- WORK ORDER:
Set out each line from the following listing that includes the word "data".
######
Genes (564): AATF, ABL1, ACAA2, ACKR3, ACVR1, ACVR1B, ADORA1, AEN, AGT, AGTR2, AIFM1, AKT1, ANXA6, APAF1, APPL1, AR, ARHGEF2, ARL6IP5, ARMC10, ARRB2, ASAH2, ATF3, ATF4, ATM, ATP2A1, ATP2A3, ATP5IF1, AVP, BAD, BAG3, BAG5, BAG6, BAK1, BAX, BBC3, BCAP31, BCL10, BCL2, BCL2A1, BCL2L1, BCL2L10, BCL2L11, BCL2L12, BCL2L14, BCL2L2, BCL3, BCLAF1, BDKRB2, BDNF, BECN1, BID, BIK, BIRC6, BLOC1S2, BMF, BMP4, BMP5, BMPR1B, BNIP3, BNIP3L, BOK, BRCA1, BRCA2, BRSK2, BTK, CAAP1, CASP1, CASP10, CASP12, CASP2, CASP3, CASP4, CASP5, CASP8, CASP8AP2, CASP9, CAV1, CCAR2, CCK, CD14, CD24, CD27, CD28, CD38, CD3E, CD44, CD5, CD70, CD74, CDIP1, CDKN1A, CDKN2D, CEBPB, CFLAR, CHAC1, CHCHD10, CHEK2, CIB1, CIDEB, CLU, COA8, COL2A1, CRADD, CREB3, CREB3L1, CRH, CRIP1, CSF2, CSNK2A1, CSNK2A2, CTH, CTNNA1, CTSC, CTTN, CUL1, CUL2, CUL3, CUL4A, CUL5, CX3CL1, CX3CR1, CXCL12, CYLD, CYP1B1, DAB2IP, DAP, DAP3, DAPK1, DAPK2, DAPK3, DAPL1, DAXX, DBH, DCC, DDIAS, DDIT3, DDIT4, DDX3X, DDX47, DDX5, DEDD, DEDD2, DELE1, DEPTOR, DIABLO, DIDO1, DNAJA1, DNAJC10, DNM1L, DPF2, DYRK2, E2F1, E2F2, EDA2R, EIF2AK3, ELL3, EP300, EPO, ERBB3, ERCC6, ERN1, ERN2, ERO1A, ERP29, EYA1, EYA2, EYA3, EYA4, FADD, FAF1, FAIM, FAIM2, FAM162A, FAS, FASLG, FASTK, FBH1, FBXW7, FEM1B, FGA, FGB, FGF10, FGFR1, FGFR3, FGG, FHIT, FIGNL1, FIS1, FNIP2, FSTL1, FXN, FYN, FZD9, G0S2, GABARAP, GATA1, GATA4, GCLM, GDNF, GFRAL, GGCT, GHITM, GNAI2, GNAI3, GPER1, GPX1, GRINA, GSDME, GSK3A, GSK3B, GSKIP, GSTP1, GZMB, HDAC1, HERPUD1, HGF, HIC1, HIF1A, HINT1, HIP1, HIP1R, HIPK1, HIPK2, HMGB2, HMOX1, HNRNPK, HRAS, HRK, HSPA1A, HSPA1B, HSPB1, HTRA2, HTT, HYAL2, HYOU1, ICAM1, IFI16, IFI27, IFI27L1, IFI27L2, IFI6, IFNB1, IFNG, IGF1, IKBKE, IL12A, IL19, IL1A, IL1B, IL2, IL20RA, IL33, IL4, IL6R, IL7, INCA1, ING2, ING5, INHBA, INHBB, INS, ITGA6, ITGAM, ITGAV, ITM2C, ITPR1, ITPRIP, IVNS1ABP, JAK2, JMY, JUN, KDM1A, KITLG, KRT18, KRT8, LCK, LGALS12, LGALS3, LRRK2, LTBR, LY96, MADD, MAEL, MAGEA3, MAP2K5, MAP3K5, MAPK7, MAPK8, MAPK8IP1, MAPK8IP2, MAPK9, MARCHF7, MAZ, MCL1, MDM2, MELK, MFF, MIF, MKNK2, MLH1, MLLT11, MMP9, MNT, MOAP1, MPV17L, MSH2, MSH6, MSX1, MUC1, MUL1, MYBBP1A, NACC2, NANOS3, NBN, NCK1, NCK2, NDUFA13, NDUFS3, NFATC4, NFE2L2, NGF, NGFR, NHERF1, NKX3-1, NLE1, NME5, NMT1, NOC2L, NOG, NOL3, NONO, NOS3, NOX1, NR4A2, NUPR1, OPA1, P2RX4, P2RX7, P4HB, PAK2, PAK5, PARK7, PARP1, PARP2, PAWR, PCGF2, PDCD10, PDCD5, PDCD6, PDIA3, PDK1, PDK2, PDPK1, PDX1, PEA15, PELI3, PERP, PF4, PHIP, PHLDA3, PIAS4, PIDD1, PIH1D1, PIK3R1, PINK1, PLAGL2, PLAUR, PLEKHF1, PLSCR3, PMAIP1, PML, POLB, POU4F1, POU4F2, PPARD, PPIA, PPIF, PPM1F, PPP1CA, PPP1R13B, PPP1R15A, PPP2R1B, PPP3CC, PPP3R1, PRDX2, PRELID1, PRKCA, PRKCD, PRKDC, PRKN, PRKRA, PRODH, PSEN1, PSMD10, PSME3, PTEN, PTGIS, PTH, PTPMT1, PTPN1, PTPN2, PTPRC, PTTG1IP, PYCARD, QARS1, RACK1, RAF1, RB1, RB1CC1, RBCK1, RELA, RET, RFFL, RHOT1, RHOT2, RIPK1, RIPK3, RNF183, RNF186, RNF34, RNF41, RPL11, RPL26, RPS27L, RPS3, RPS6KB1, RPS7, RRP8, RTKN2, RTL10, S100A8, S100A9, SCG2, SCN2A, SCRT2, SELENOK, SELENOS, SENP1, SEPTIN4, SERINC3, SERPINE1, SFPQ, SFRP1, SFRP2, SGMS1, SGPL1, SGPP1, SH3RF1, SHH, SHISA5, SIAH1, SIAH2, SIRT1, SIVA1, SKIL, SLC25A5, SLC35F6, SMAD3, SNAI1, SNAI2, SNW1, SOD1, SOD2, SORT1, SP100, SRC, SRPX, SST, SSTR3, STK11, STK24, STK25, STK3, STK4, STRADB, STX4, STYXL1, SYVN1, TAF9, TAF9B, TCF7L2, TERT, TFDP1, TFDP2, TFPT, TGFB1, TGFBR1, THBS1, TICAM1, TICAM2, TIMM50, TIMP3, TLR3, TLR4, TM2D1, TMBIM1, TMBIM6, TMC8, TMEM102, TMEM109, TMEM117, TMEM14A, TMEM161A, TNF, TNFAIP3, TNFRSF10A, TNFRSF10B, TNFRSF10C, TNFRSF12A, TNFRSF1A, TNFRSF1B, TNFRSF25, TNFSF10, TNFSF12, TOPORS, TP53, TP53BP2, TP63, TP73, TPD52L1, TPT1, TRADD, TRAF1, TRAF2, TRAF7, TRAP1, TRIAP1, TRIB3, TRIM32, TRIM39, TXNDC12, TYROBP, UACA, UBB, UBE2K, UBE4B, UBQLN1, UMOD, UNC5B, URI1, USP28, USP47, VDAC2, VNN1, WDR35, WNT4, WWOX, XBP1, YAP1, YBX3, YWHAB, YWHAE, YWHAG, YWHAH, YWHAQ, YWHAZ, ZC3HC1, ZDHHC3, ZMYND11, ZNF205, ZNF385A, ZNF385B, ZNF622, ZSWIM2
Column: 41598_2025_10847_MOESM7_ESM.xlsx-PCD-related_genes-Apoptosis

Paper: PMC12254473 (part 2 of 4)
Paper: PMC9197647
Gene lists read by software from the paper's tables and supplementary files (Rummagene). Names were converted to human gene symbols, whatever the organism studied; row order is not kept.

Column: fgene-13-866473.nxml--Cell_type
Caption: 14 and fibroblasts (Figure 15). The correlation coefficient and p-value are represented in the **Table 1**  The correlation coefficient and p-value for SOCs and MDGs in cancer cells and fibroblastsCancer cellFIS1MFFMFN1MFN2OPA1STIM2ORAI1ORAI2ORAI3TRPC1TRPC3TRPC4TRPC5TRPC6TRPC7TRPV1TRPV2TRPM1TRPM7Fibroblasts
Genes (19): ORAI1 MFN2 MFN1 TRPC7 TRPM7 FIS1 TRPC5 MFF STIM2 TRPV2 TRPC4 TRPC6 TRPC1 ORAI3 OPA1 ORAI2 TRPC3 TRPM1 TRPV1
Gene lists read by software from the paper's tables and supplementary files (Rummagene). Names were converted to human gene symbols, whatever the organism studied; row order is not kept.

Genes (6): CRY1, BMAL1, NR1D1, PER1, CLOCK, NPAS2
Column: ijms-25-10445.nxml-Table_2-Unnamed_0; ijms-25-10445.nxml-Table_3-Unnamed_0

Paper: PMC11476465
Paper: PMC5980184
Source: Rummagene, which extracts columns of genes from supplementary tables. Genes are given as human symbols even where the study used another organism, and not in the table's order.

Column: CAS-109-1493-s004.docx-2-Gene
Caption: (Merck, Darmstadt, Germany). The catalog numbers of the TaqMan assays are shown in Table **S1**  Click here for additional data file
Genes (6): ABCB1, ALDH1A1, CD44, GAPDH, POU5F1, PROM1
Genes (160): GDF15, PIK3CB, ARL15, PITPNA, CLDN10, GDE1, SACK1B, HK2, CORO2A, MYOF, NUCB2, GLIS3, ANXA4, SIGLEC6, ELL2, KRT19, CRYBG1, ABHD3, CBLB, SASH1, ERO1A, UGP2, TBC1D4, SACK1D, OTOGL, RANBP2, HMG20B, KIAA1217, GPT2, LEP, SCAP, LIMCH1, EZR, ANGPT2, LARP4B, ATP2C2, DGKZ, TGFB1, MTNR1B, MFSD12, NABP1, CDO1, FLNB, ZMYND8, PTPRM, CCSAP, IGSF5, CGB3, DOCK5, FANCA, NRIP1, PLEKHA5, MTHFD1L, TENM3, AFAP1, ACER2, NECTIN4, SCARB1, MXI1, BRAF, ARHGAP45, GRHL1, SFXN3, PRKCZ, ENG, PPP3CA, H4C8, RYBP, PAG1, PIK3C2A, STK24, ARRDC3, EXT1, HMGN3, GSE1, FMN1, CCP110, HTRA4, SEMA4B, HSD3B1, GRAMD1B, HERPUD1, FAM184A, FN1, JPT2, ARHGAP10, NEURL1, WWOX, CALM1, HSDL2, MICAL3, SHANK2, FSTL3, PLIN2, GATA3, FLT1, COL3A1, MAP3K8, UBASH3B, KISS1, ARID3A, KIF2A, MTUS1, LYN, SLC38A9, ZNF331, LRRC1, P4HA1, GNA12, TET1, ERRFI1, LIMD1, INHBA, DDX5, FGD6, SLC43A2, SYNJ2, PRKD3, GREM2, ACTG1, BASP1, SLC16A3, RDH13, SH3PXD2A, DNAJB6, PSG8, SAT1, COTL1, SPATA9, AGPAT5, QKI, PLXDC2, UBR1, ZNF626, SH3BP5, RALB, KMT2E, EBI3, NPEPPS, PAPPA2, NMT2, FAM120A, ATP2B4, FRMD4A, PIP4K2A, RPS6KA5, SECISBP2L, CNN3, NCOR2, MAP3K13, DENND4A, FHIT, CGA, MID1, PARP8, ZDHHC14, SERPINB9, ZNF114, MAN1C1, OBSCN
Column: 41588_2023_1647_MOESM3_ESM.xlsx-Supplementary_Table_2a-Supplementary_Table_2a_STB_stage_specific_DEGs_early_pregnancy_up_regulated

Genes (160): ZNF462, YTHDC1, ASAP1, MORC4, TRAF3, TCHH, ACOXL, GAS7, CATSPERB, RAB3B, ZBTB20, ARB2A, TAF7, MFSD2A, GPR78, PTPRJ, AFF3, PRR14L, TIMP2, PHYHIPL, DPYD, CEMIP2, FUT8, ANK3, RRAS2, BTBD10, SGPP1, IGF2BP3, RSU1, NEB, PLEKHA7, SMOC2, DIAPH2, CSH2, FBLN1, HPGD, STARD13, ANO2, GPC3, MOB3B, MICU3, EMP2, THSD7A, ANXA1, EHBP1L1, NRCAM, AUTS2, PGF, RAP1GAP2, MAPK8, SNX9, NFAT5, MYO9A, RASAL2, STRA6, KRT23, BDP1, AKAP13, CCSER2, KAZN, NEK7, HECW2, GRK5, DNMT3A, MC1R, TMEM168, MAP4K3, TMEM108, SLC44A2, TLK1, STK17A, ST3GAL6, DAAM1, SOS2, HSD17B1, DENND2B, CLMN, ZNF362, CSHL1, TNS4, DTNB, PICALM, GDA, MAP7D3, ATF7IP, CYTH3, PLAC1, LVRN, STX7, SCAPER, ADAMTSL4, GDPD5, ERBIN, TIAM1, PLCB1, ZNF117, CDYL2, SEM1, RORA, FBN2, PDLIM5, EEA1, NIN, CSH1, TNS3, KIAA1549, FGD4, CNOT12, SLC20A1, FLT4, NR3C2, MYLK, SVEP1, SGMS1, PID1, POSTN, MVB12B, WNT2B, FMNL2, TRPV6, RAPGEF2, MGAT5, CTBP2, FRS2, USP9X, TRAK1, ARHGAP42, PLPP3, SLC23A2, HYCC1, ULK4, CREB5, CORO6, KIFC3, MED13L, GNGT1, IQGAP2, CABLES1, KALRN, AHR, SON, PAPPA, CDYL, PPP2R3A, COASY, IGF2BP2, BPGM, CLIC5, THSD4, GSK3B, NCMAP, PTPN3, USP33, PLCL2, PIP5K1B, EXPH5, TRMT9B, JUND, SESN3, SLC16A4
Column: 41588_2023_1647_MOESM3_ESM.xlsx-Supplementary_Table_2b-Supplementary_Table_2b_STB_stage_specific_DEGs_late_pregnancy_up_regulated
Paper: PMC9790656
Gene lists read by software from the paper's tables and supplementary files (Rummagene). Names were converted to human gene symbols, whatever the organism studied; row order is not kept.

Column: PATH-257-68-s006.xls-ngs-Table_S1_Summary_of_the_targeted_genes_and_exon_regions_tested_in_the_NGS_analysis
Caption: Table S1. Summary of the targeted genes and exon regions tested in the NGS analysis  Click here for additional data file
Genes (48): ATM, APC, AKT1, KMT2C, ARID2, PCLO, KMT2D, POLD1, FLT3, TP53, MET, BRAF, LRP1B, CSMD1, MAP2K7, DCC, DLC1, AMER1, CTNNB1, BRCA2, KRAS, RNF43, SYNE1, FAT1, NRAS, MSH2, MLH1, GNAS, EGFR, HRAS, SMAD4, MSH6, ROBO1, FAT4, PIK3CA, SETD2, IRS2, ERBB2, CDKN2A, ARID1A, NOTCH1, SMAD2, POLE, DAPK1, FBXW7, TCF7L2, SOX9, PTEN
Paper: PMC2676320
Gene lists read by software from the paper's tables and supplementary files (Rummagene). Names were converted to human gene symbols, whatever the organism studied; row order is not kept.

Column: CIN2009-864564.nxml--Unnamed_0
Caption: For sake of completeness, in **Table 2**  Results using the manual channels combining approach described in Section 2.2.2. Error rate, typical delay time, and bit-rate calculated on the basis of the testing session performed by each subject of group G1 and G2 using different data analysis window lengths. For each group, the average values across subject are presented (MEAN). A global results calculated on every subject from both control groups is also provided (G1 + G2)G1S12S13S14S15S16S17MEANG2S22S23S24
Genes (7): RPS23, RPS13, RPS15, RPS16, RPS24, PRB3, RPS17
Source: Rummagene, which extracts columns of genes from supplementary tables. Genes are given as human symbols even where the study used another organism, and not in the table's order.

Genes (10): ATP5PF, F10, F11, F2, F3, F5, F7, F8, F9, OCA2
Column: AHJ-07-117.nxml--Factors
Caption: of the factors derived from the questionnaire and substance use history is shown in **table 4**  Relationship between the history of substance use and the mean scores of the factors (n = 235)Hookah (Hookah) H/LPF1F2F3F4F5F6F7F8F9F10F11

Paper: PMC4741232
Paper: PMC10897412
Gene lists read by software from the paper's tables and supplementary files (Rummagene). Names were converted to human gene symbols, whatever the organism studied; row order is not kept.

Column: 41467_2024_46056_MOESM4_ESM.xlsx-Suppl_Fig_6a-Unnamed_0; 41467_2024_46056_MOESM4_ESM.xlsx-Suppl_Fig_6b-Unnamed_0
Genes (10): C5, C4A, C6, PLAC8, C9, C7, C3, C12orf57, SUPT20H, C2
######
- RESULT OF THIS EXERCISE:
Caption: (Merck, Darmstadt, Germany). The catalog numbers of the TaqMan assays are shown in Table **S1**  Click here for additional data file
Caption: Table S1. Summary of the targeted genes and exon regions tested in the NGS analysis  Click here for additional data file
Caption: For sake of completeness, in **Table 2**  Results using the manual channels combining approach described in Section 2.2.2. Error rate, typical delay time, and bit-rate calculated on the basis of the testing session performed by each subject of group G1 and G2 using different data analysis window lengths. For each group, the average values across subject are presented (MEAN). A global results calculated on every subject from both control groups is also provided (G1 + G2)G1S12S13S14S15S16S17MEANG2S22S23S24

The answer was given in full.